_EXCERPTED DATA_:

━━━━━━

TYRPHOSTIN 47
Homo sapiens, DGIdb

Targets (16):
- ALDH1A1 (aldehyde dehydrogenase 1 family member A1): DTC
- ALOX12 (arachidonate 12-lipoxygenase, 12S type): DTC
- ALOX15 (arachidonate 15-lipoxygenase): DTC
- ALOX15B (arachidonate 15-lipoxygenase type B): DTC
- APEX1 (apurinic/apyrimidinic endodeoxyribonuclease 1): DTC
- CYP1A2 (cytochrome P450 family 1 subfamily A member 2): DTC
- CYP2C19 (cytochrome P450 family 2 subfamily C member 19): DTC
- CYP3A4 (cytochrome P450 family 3 subfamily A member 4): DTC
- HIF1A (hypoxia inducible factor 1 subunit alpha): DTC
- HPGD (15-hydroxyprostaglandin dehydrogenase): DTC
- HSD17B10 (hydroxysteroid 17-beta dehydrogenase 10): DTC
- MAPK1 (mitogen-activated protein kinase 1): DTC
- MAPT (microtubule associated protein tau): DTC
- NFKB1 (nuclear factor kappa B subunit 1): DTC
- POLK (DNA polymerase kappa): DTC
- RECQL (RecQ like helicase): DTC
GO term: (N-acetylneuraminyl)-galactosylglucosylceramide N-acetylgalactosaminyltransferase activity
Species: Mus musculus
Database: Gene Ontology annotations
Description: Catalysis of the reaction: UDP-N-acetyl-D-galactosamine + (N-acetylneuraminyl)-D-galactosyl-D-glucosylceramide = UDP + N-acetyl-D-galactosaminyl-(N-acetylneuraminyl)-D-galactosyl-D-glucosylceramide.
Identifier: GO:0003947
Parent terms: is a acetylgalactosaminyltransferase activity
Aspect: molecular function
Evidence codes: IEA electronic annotation; IMP mutant phenotype; ISO sequence orthology; ISS sequence or structural similarity

Genes annotated directly (1):
- B4galnt1 (beta-1,4-N-acetyl-galactosaminyl transferase 1): enables, IMP PMID:8855236; IEA; ISS; ISO
Malignant neoplasm of anus
Homo sapiens, DisGeNET, all sources

UMLS: C0153446
Class: Neoplastic Process

Score below 0.1, mostly text-mined (34):
PIK3CA, SMUG1, EGFR, PIK3CB, PIK3CD, PIK3CG, TP53, CDKN2A, BRAF, CEACAM5, ELF3, FHIT, MTOR, GSTM1, GSTM2, IDO1, KRAS, LIPA, MRE11, NTRK1, CCL4, SPRR2A, CCL4L2, ARC, CD274,
PPP1R2C, AZIN2, ZNF582, GADL1, NDUFS7, CCL4L1, MIR155, MIR20A, H3P10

━━━━━━

_WHAT YOU HAVE TO DO_: In the data above, which lines lie between the line with "- CYP1A2 (cytochrome" and the line with "- RECQL (RecQ like helicase): DTC", inclusive? Print those lines exactly and nothing else.

_SOLUTION FOR THIS TASK_:
- CYP1A2 (cytochrome P450 family 1 subfamily A member 2): DTC
- CYP2C19 (cytochrome P450 family 2 subfamily C member 19): DTC
- CYP3A4 (cytochrome P450 family 3 subfamily A member 4): DTC
- HIF1A (hypoxia inducible factor 1 subunit alpha): DTC
- HPGD (15-hydroxyprostaglandin dehydrogenase): DTC
- HSD17B10 (hydroxysteroid 17-beta dehydrogenase 10): DTC
- MAPK1 (mitogen-activated protein kinase 1): DTC
- MAPT (microtubule associated protein tau): DTC
- NFKB1 (nuclear factor kappa B subunit 1): DTC
- POLK (DNA polymerase kappa): DTC
- RECQL (RecQ like helicase): DTC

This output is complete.